I recently posted about a new product for men - Balla Powder. It seems today that no one can be fresh enough.
Why is it that the places that people today depilate and dowse with chemicals are such smell traps? Is it really in our best interests to get rid of these smells? Not every one agrees.
"I'll be arriving in Paris tomorrow evening," Napoleon wrote to Josephine. "Don't wash."
Napoleon wasn't the only connoisseur of a strong sniff. In France, armpits were once known as "spice boxes." A Victorian courtesan made a fortune by selling handkerchiefs kept between her bed sheets. And some Austrian girls still wear slices of apples under their arms to create fragrant gifts for their suitors.
Lyall Watson's new book, "Jacobson's Organ and the Remarkable Nature of Smell," is a witty journey into the mysterious land of scent. Whether we prefer the aroma of the unwashed or of the spray bottle, Watson argues, smell is the most provocative, sensual and misunderstood of the senses.
It's not that I don't like people to be clean or smell nice. Nor did Josephine.
Josephine introduced the young General Napoleon to bathing and perfumes. Napoleon's favorite scent was Eau de Cologne, a citrusy scented preparation in an alcohol base. Napoleon Bonaparte used eight quarts of cologne for rubdowns every month
I am just wondering if it is best to hide all traces of who we really are?
I am not alone in questioning our fetish for clean. NPR had a great interview with Katherine Ashenburg who wrote a hook called the Dirt on Cean. Here is an extract.

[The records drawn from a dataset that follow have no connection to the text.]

Disease: trichorhinophalangeal syndrome type III
Species: Xenopus laevis
Database: Alliance of Genome Resources disease annotations
Description: A syndrome that is characterized by sparse hair, beaked nose, long upper lip, and severe metacarpophalangeal shortening and has material basis in heterozygous mutation in the TRPS1 gene on chromosome 8q23.
Identifier: DOID:0080376
Synonyms: Sugio-Kajii syndrome; trichorhinophalangeal syndrome type 3; TRPS3
Parent terms: is a autosomal dominant disease; is a hair disease; is a Congenital Foot Deformities; is a Facies; is a Congenital Hand Deformities; is a Trichorhinophalangeal Syndrome
Evidence codes: IEA electronic annotation

Associated genes (2):
- trps1.L (transcriptional repressor GATA binding 1 L homeolog): implicated via orthology, IEA based on TRPS1 (Hsa)
- trps1.S (transcriptional repressor GATA binding 1 S homeolog): implicated via orthology, IEA based on TRPS1 (Hsa)
Organism: Drosophila melanogaster
Source: Gene Ontology annotations
Aspect: biological process
Evidence codes: IDA direct assay; ISS sequence or structural similarity

Genes annotated directly (4):
- Dref (DNA replication-related element factor): involved in, ISS
- InR (Insulin-like receptor): involved in, ISS
- JIL-1 (JIL-1 kinase): involved in, IDA PMID:10445035
- Pkn (Protein kinase N): involved in, IDA PMID:10323867

Further genes annotated to more specific terms (1):
- Pink1 (PTEN-induced putative kinase 1)

GO term: protein autophosphorylation
The phosphorylation by a protein of one or more of its own amino acid residues (cis-autophosphorylation), or residues on an identical protein (trans-autophosphorylation).
Identifier: GO:0046777
Synonyms: protein amino acid autophosphorylation
Parent terms: is a protein phosphorylation
Child terms with annotated genes: peptidyl-serine autophosphorylation (1)
Phenotype: partial atrioventricular septal defect
Species: Mus musculus
Database: Mouse Genome Informatics, Mammalian Phenotype annotations of single-gene genotypes
Description: a type of atrioventricular septal defect in which the endocardial cushion defects present have an interatrial communication but lack an interventricular communication; the mitral and tricuspid annuli are separate but one or more additional features are present, including primum atrial septal defect (ASD), inlet ventricular septal defect (VSD), cleft of the anterior mitral valve leaflet, and wide anteroseptal tricuspid valve commissure or cleft septal tricuspid leaflet
Identifier: MP:0010414
Synonyms: partial atrioventricular canal defect; partial AVC; partial AVSD; partial common atrioventricular canal; partial ECD; partial endocardial cushion defect
Parent terms: is a atrioventricular septal defect

Genes whose perturbation gives this phenotype (1):
- Bmp4 (bone morphogenetic protein 4): Bmp4<tm1Blh>/Bmp4<tm3.1Blh> PMID:12975322
Relations of Homo sapiens UNC50 in curated interaction databases, through Pathway Commons

UNC50 interacts with AK4 (BioGRID) [PMID 33961781]; AQP6 (IntAct/BioGRID) [PMID 32296183]; ARF1 (IntAct) [PMID 17853888]; CLEC10A (IntAct/BioGRID) [PMID 32296183]; CLRN1 (IntAct/BioGRID) [PMID 32296183]; CREB3 (IntAct/BioGRID) [PMID 21516116, 31515488]; DARS2 (IntAct/BioGRID) [PMID 32296183]; EBP (IntAct/BioGRID) [PMID 32296183]; ELOVL4 (IntAct/BioGRID) [PMID 32296183]; ERGIC3 (IntAct/BioGRID) [PMID 32296183]; FAM209A (IntAct/BioGRID) [PMID 32296183]; FCER1G (BioGRID) [PMID 32296183]; FFAR2 (IntAct/BioGRID) [PMID 32296183]; FITM2 (IntAct/BioGRID) [PMID 32296183]; GPR152 (IntAct/BioGRID) [PMID 32296183]; GPX8 (IntAct/BioGRID) [PMID 32296183]; HNRNPH1 (BioGRID) [PMID 26760575]; HSD17B11 (IntAct/BioGRID) [PMID 32296183]; HSD17B13 (IntAct/BioGRID) [PMID 32296183]; IFNGR2 (IntAct/BioGRID) [PMID 32296183]; KCNJ6 (IntAct/BioGRID) [PMID 32296183]; LIN28A (BioGRID) [PMID 33961781]; LMNA (BioGRID) [PMID 24623722]; MFF (IntAct/BioGRID) [PMID 32296183]; MFSD14B (IntAct/BioGRID) [PMID 32296183].
UNC50 interacts with MGST3 (IntAct/BioGRID) [PMID 32296183]; MTIF3 (IntAct/BioGRID) [PMID 32296183]; MUC1 (IntAct/BioGRID) [PMID 32296183]; PIK3CA (IntAct) [PMID 34591642]; PTP4A1 (BioGRID) [PMID 33961781]; REEP4 (IntAct/BioGRID) [PMID 32296183]; REEP6 (BioGRID) [PMID 33961781]; SAR1A (IntAct/BioGRID) [PMID 32296183]; SEMG1 (BioGRID) [PMID 33961781]; SGPL1 (IntAct/BioGRID) [PMID 32296183]; SLC10A1 (IntAct/BioGRID) [PMID 32296183]; SLC10A6 (IntAct/BioGRID) [PMID 32296183]; SYVN1 (BioGRID) [PMID 33961781]; TEPSIN (IntAct/BioGRID) [PMID 26496610]; TMED8 (IntAct/BioGRID) [PMID 32296183]; TMEM14B (IntAct/BioGRID) [PMID 32296183]; TMEM167B (IntAct/BioGRID) [PMID 32296183]; TMEM234 (IntAct/BioGRID) [PMID 32296183].
# positive regulation of cholesterol storage (GO:0010886)

Organism: Homo sapiens
Source: miEAA, GO Annotations mature

microRNAs (1):
- hsa-miR-144-3p
Organism: Homo sapiens
Source: Probes & Drugs

Targets (18):
- NQO2 (N-ribosyldihydronicotinamide:quinone dehydrogenase 2): biochemical pActivity 7.46
- GRIN2C (glutamate ionotropic receptor NMDA type subunit 2C): biochemical pActivity 5.25
- GRIN2A (glutamate ionotropic receptor NMDA type subunit 2A): biochemical pActivity 5.25
- HPGD (15-hydroxyprostaglandin dehydrogenase): biochemical pActivity 5.45
- TDP1 (tyrosyl-DNA phosphodiesterase 1): biochemical pActivity 5.91
- GRIN1 (glutamate ionotropic receptor NMDA type subunit 1): biochemical pActivity 5.25
- TOP2A (DNA topoisomerase II alpha): biochemical pActivity 6.3
- GRIN2D (glutamate ionotropic receptor NMDA type subunit 2D): biochemical pActivity 5.25
- TOP1 (DNA topoisomerase I): biochemical pActivity 5.92
- GRIN3A (glutamate ionotropic receptor NMDA type subunit 3A): biochemical pActivity 5.25
- CASP7 (caspase 7): biochemical pActivity 5.4
- GRIN2B (glutamate ionotropic receptor NMDA type subunit 2B): biochemical pActivity 5.25
- GRIN3B (glutamate ionotropic receptor NMDA type subunit 3B): biochemical pActivity 5.25
- PRMT1 (protein arginine methyltransferase 1): biochemical pActivity 5.04
- TOP2B (DNA topoisomerase II beta): biochemical pActivity 6.3
- HSD17B10 (hydroxysteroid 17-beta dehydrogenase 10): biochemical pActivity 5.3
- CASP1 (caspase 1): biochemical pActivity 5.4
- ALDH1A1 (aldehyde dehydrogenase 1 family member A1): biochemical pActivity 5.35

Compound: FURAMIDINE
# Ebstein anomaly

Organism: Drosophila melanogaster
Source: Alliance of Genome Resources disease annotations
Evidence codes: IEA electronic annotation

A tricuspid valve disease that is a congenital heart defect in which the septal leaflet of the tricuspid valve is displaced towards the apex of the right ventricle of the heart.

Associated genes (1):
- tkv (thickveins): implicated via orthology, IEA based on Bmpr1a (Mmu)

Identifier: DOID:14289
Synonyms: Ebstein's Anomaly; Ebstein's anomaly of common atrioventricular valve; Ebstein's anomaly of right atrioventricular valve; Ebstein's anomaly of tricuspid valve; Ebstein's Malformation; Ebstein Malformation
Parent terms: is a tricuspid valve disease; is a congenital heart disease
Organism: Homo sapiens
Source: Enrichr library Rummagene signatures
Set type: gene sets mined from supplementary tables of open-access papers
Resource: https://rummagene.com/

Labelled down (629):
CWH43, AQP12A, SRRM4, GNG8, CUX2, PRTN3, NEXMIF, PSMA8, HMX3, KCNS2, PPY, SCNN1G, EPHA5, GPR26, ACSM2A, UGT2B11, MAGEB2, ZIC4, ZIC1, LRAT, TPPP2, KCNB1, FAM170B, FAM135B, RIT2,
RIMS4, CHRNA4, UNC80, KHDRBS2, RFPL1, KIR2DL5A, KIR2DS3, C1QTNF9, ASPA, PHOX2B, OR8G5, MAFA, NAP1L2, CACNG7, PTPRQ, UNC13C, TRIM55, BRINP2, PCSK2, HSD3B1, ERICH3, SCGN, CACNG6, CXCR5, RHAG,
ADAD2, ACSM2B, SLC6A5, FADS6, OR1E1, AQP4, GPR31, ENPP6, ADGRG4, CTXN2, ATCAY, NEFL, GKN2, AMER3, UGT2B10, HMGCLL1, PTPRZ1, KCNG3, SLC16A12, LCN6, TRARG1, ASB5, NCAN, TBPL2, G6PC1,
SNCB, NSG2, GRID2, DPP6, MAPK4, VWC2, FAM187B, SFRP5, ART1, KCNA4, PCDH10, KIR2DS2, SEPTIN12, NMRK2, CA7, HSF5, TMIGD1, TNNT3, KRT1, CD300LG, MAGEB4, ELAVL3, MEI4, SLC5A7, CHRM2,
KIR2DS4, NPY2R, TEX11, ASB11, BEND4, UGT1A10, KRT222, SLC5A11, SLC6A2, AADACL2, CDH12, ANO3, RFPL4AL1, PENK, SLC17A1, SLC32A1, BRINP3, ANKRD7, CELA3B, PLD5, RBM46, ACSM5, KRT27, SLC17A8, OR2L13,
UGT2B15, CIDEA, TPH2, MAGEB1, CFC1, TAFA4, SCGB2A1, MYH2, OSTN, CLCA2, SH3GL2, NUPR2, ADH1A, OR2W3, CHST9, SPHKAP, OR2T33, KIF1A, PRIMA1, NKAIN3, RXRG, CHST8, LGI1, LHFPL1, CRB1,
KBTBD13, PLSCR5, ROS1, XKR4, ACTL6B, PKHD1L1, PYY3, KIAA0408, ZBBX, HEPACAM, DPYSL5, CFAP95, OTOP3, CCL23, HTR4, ASTN1, HTR3A, ADGRA1, DLGAP2, SPAG6, OLFM3, NDST4, LIPI, BEX1, ARPP21,
PGPEP1L, CASR, CBLN2, DMRTA1, BMP3, PGA5, OPN4, ZNF880, NMBR, CA1, PLG, LCN10, CDH18, AMPD1, FNDC9, FGF16, INA, LRRC3B, TRPC7, SPOCK3, GALR1, SLC27A6, AMHR2, TEX101, SCN11A,
ABCB11, UGT3A2, KIR2DL5B, HEMGN, ABCB5, HTR3B, SGCG, ADRA1A, IGSF11, GABRG2, SLC13A1, DCAF12L2, MMP27, TCL1B, NECAB2, MPPED1, WDR64, CNTN6, ADH1C, CELA1, MRGPRX3, PIK3C2G, CELF4, ERVFRD-1, SST,
ADRB3, OR2T8, GABRA1, LRRTM3, COL6A5, HMX2, MYOT, MOBP, PABPC1L2B, ACOT12, NXPH2, KCNE2, CRHBP, SLC4A10, CADM2, ATP2B2, IL1RAPL1, SEZ6L, SFTPA1, KIR3DL3, PCDH11X, SLC10A4, LONRF2, KLHL40, CHAT,
LMX1A, ASCL1, BCHE, SCN7A, OR1E3, HTR5A, SCG3, TAGLN3, ERBB4, IRX1, CACNG5, GAL3ST3, CAV3, UNC5D, CLDN19, TRIM50, PHF21B, TCEAL5, DIRAS2, BTNL2, LMNTD1, SLITRK1, MRGPRE, SCTR, GNG13,
ATP1A2, SNAP91, SERPINB11, MOG, IRX6, CFAP221, GUCA2B, SVOP, KIR2DL2, CSH1, TMEM179, GLYATL3, H1-7, NGB, KIR2DL3, GPR88, UGT1A7, SLC7A14, OR3A1, WFIKKN2, KCNB2, KLHL34, SYT10, TMEM174, SLCO4C1,
SOHLH2, OR8D1, TMEM72, POU3F3, IQCM, KRTAP13-4, KLHL1, GRIA1, CDH19, MORC1, SH3GL3, IL25, GPR142, CCN5, MAL, UGT1A8, SFTPA2, GCGR, PIRT, SLC5A8, SYT6, UGT2B7, OR52N4, PGLYRP2, UGT1A3,
UMOD, UTS2B, CRYGD, AQP8, AQP12B, SLC30A8, LVRN, NRSN1, ENAM, SPX, BEX2, AGTR1, TAT, NRG3, GABRG1, CDH22, CSMD1, TAS1R1, MEP1B, CNGB1, SNAP25, LGI3, KIR2DL4, SYT4, NPY5R,
GPR119, SLC10A2, NTNG1, UGT1A5, CCDC169-SOHLH2, FRRS1L, ATP13A5, DCAF12L1, SCN2B, RERGL, SERTM1, NPHS2, GPR33, SFTPD, NEFM, SLITRK2, KRT25, FMN2, KCTD8, PAK5, CTNND2, ARHGAP36, ST8SIA3, CLVS2, TCEAL3,
UGT1A4, ZDHHC22, ADH1B, DACH2, ZMAT4, DPEP3, KIR3DL1, KRTAP13-2, CPEB1, KRTAP13-1, AGTR2, C1QTNF9B, UGT1A9, GPR149, NAT8B, INSL5, DNER, PCDHB1, EFHC2, KRT24, PCDH15, CNTN5, MAB21L1, KIR2DS1, MT1X,
GCG, XKR7, MS4A12, TMEFF2, IL2, PLP1, PHOX2A, APOB, TMEM132D, MRGPRD, MDGA2, FOXD3, DHRS7C, EZHIP, PRPH, LHFPL4, SPIC, SERPINA9, CALY, GRIN2A, CSH2, JPH3, CYP8B1, HRK, UGT2B28,
MUSK, VSX1, SLC6A19, UGT2B17, CMA1, KIR2DS5, FAM163B, CPNE4, CABP2, COX6A2, SLC39A12, SLC18A3, MYL2, GSG1L, SSTR4, NEUROD1, PLA2G2C, KRT9, UGT1A1, SEMA3E, RSPO2, KIR2DP1, CLDN17, TFAP2B, TSHB,
SPDYE4, GH2, OR2T12, FXYD1, FFAR1, RALYL, HSPB3, PMP2, HS6ST3, CLCNKB, ROPN1B, OR6F1, PCDH11Y, SLC7A3, NRG2, PLCXD3, CTNNA3, DDX25, KCNIP1, ECRG4, KIR3DP1, SPATA22, DAO, ADGRB3, MYOC,
NR1H4, KIR3DS1, SORCS1, UGT3A1, AVPR1B, CDH10, CTXN3, CNTN2, PYY, COL19A1, SLITRK3, CCDC169, POU3F4, P2RX2, AKAIN1, PCDH8, RFPL3, NRXN1, TRDN, ROPN1, SPINK2, CADM3, SNTG2, CTXND1, ITPRID1,
GPR12, ACADL, MGAT4C, RPH3A, NPAS4, TRAPPC3L, CCL15, TNFRSF13B, MRGPRX2, CA10, ADCYAP1R1, RGS22, KCTD4, SLC30A10, LRTM1, LRRTM1, LMO1, HHATL, P2RY4, MAMDC2, ASCL4, RIPPLY2, SYNDIG1L, KCNA1, TMEM196,
SFTPC, SCGB2A2, CD209, EPHA6, SPIB, NKX1-2, SPATA31E1, GPR15, TMEM151B, CFC1B, NOTO, GPC5, HPCAL4, RASGEF1C, MT2A, KIR3DL2, CSHL1, MS4A10, NOL4, TRIM63, SNTG1, ELANE, SLC4A1, KCNQ5, CNGA3,
GRIA2, VSTM2A, CMTM5, ALK, CCDC160, POM121L2, HAND1, MORN5, TACR3, PCARE, VSX2, PGA4, PCOLCE2, CELA3A, RFPL2, CNR1, NLGN1, MROH2B, CLCNKA, UGT2B4, MAGEE2, CPB1, SERPINA11, NPY, NAT8,
DUSP21, OTOP2, STMN4, AMER2, MYT1L, GPM6A, KCNH5, SVOPL, ADIPOQ, MMD2, GRIA4, PROKR1, SORCS3, SH2D7, PGA3, GDF1, VEGFD, LRRC52, PI16, TUBB4A, APOC3, SLC17A3, ARL5C, GC, ANGPTL7,
SPATA4, FRMPD4, AICDA, RFPL4A, HS3ST6, TMEM229A, KRT14, SLC6A15, CLEC4G, SPAM1, GABRG3, FEV, HSD3B2, KIR2DL1, ATP2B3, CLDN8, FUT9, LIX1, SLC6A11, CNTFR, AADACL4, GH1, SYT9, OR8D4, KCNC2,
CNTNAP4, VXN, MYL7, FETUB

Gene set: PMC8333028-Table1.XLSX-Diff Down-TableS1 The Result Of DEG
Study: PMC8333028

While ads for men told them they would not advance at the office without soap and deodorant, women fretted that no one would want to have sex with them unless their bodies were impeccably clean. No doubt that's why the second-most-frequent question I heard during the writing of this book — almost always from women — was a rhetorical "How could they bear to have sex with each other?"
In fact, there's no evidence that the birthrate ever fell because people were too smelly for copulation. And although modern people have a hard time accepting it, at least in public, the relationship between sex and odourless cleanliness is neither constant nor predictable. The ancient Egyptians went to great lengths to be clean, but both sexes anointed their genitals with perfumes designed to deepen and exaggerate their natural aroma. Most ancient civilizations matter-of-factly acknowledged that, in the right circumstances, a gamy, earthy body odour can be a powerful aphrodisiac. Napoleon and Josephine were fastidious for their time in that they both took a long, hot, daily bath. But Napoleon wrote Josephine from a campaign, "I will return to Paris tomorrow evening. Don't wash."
Early in my reading about the history of cleanliness, I began talking one day at a lunch about some of the extremes, in both directions, that I was discovering. Another guest, a journalist, was astonished. "I just assume everyone is like me," she said, "showering every single day, no more, no less." Her assumption, even about educated North Americans like her, is not true, but most people are loath to admit that they deviate from the norm.
As I went on reading about cleanliness, people began taking me aside and confessing things: several didn't use deodorant, just washed with soap and water; some didn't shower or bathe daily. Two writers told me separately that they had a washing superstition: as the end of a long project neared, they stopped washing their hair and didn't shampoo until it was finished. One woman confided that her husband of some twenty years takes long showers at least three times a day: she would love, she said wistfully, to know what he "really" smells like, as opposed to deodorant soap.
I am much more in the Napoleon camp. Put away the razors. Ditch the Brazilians. Lose the chemicals. Bring back the real you.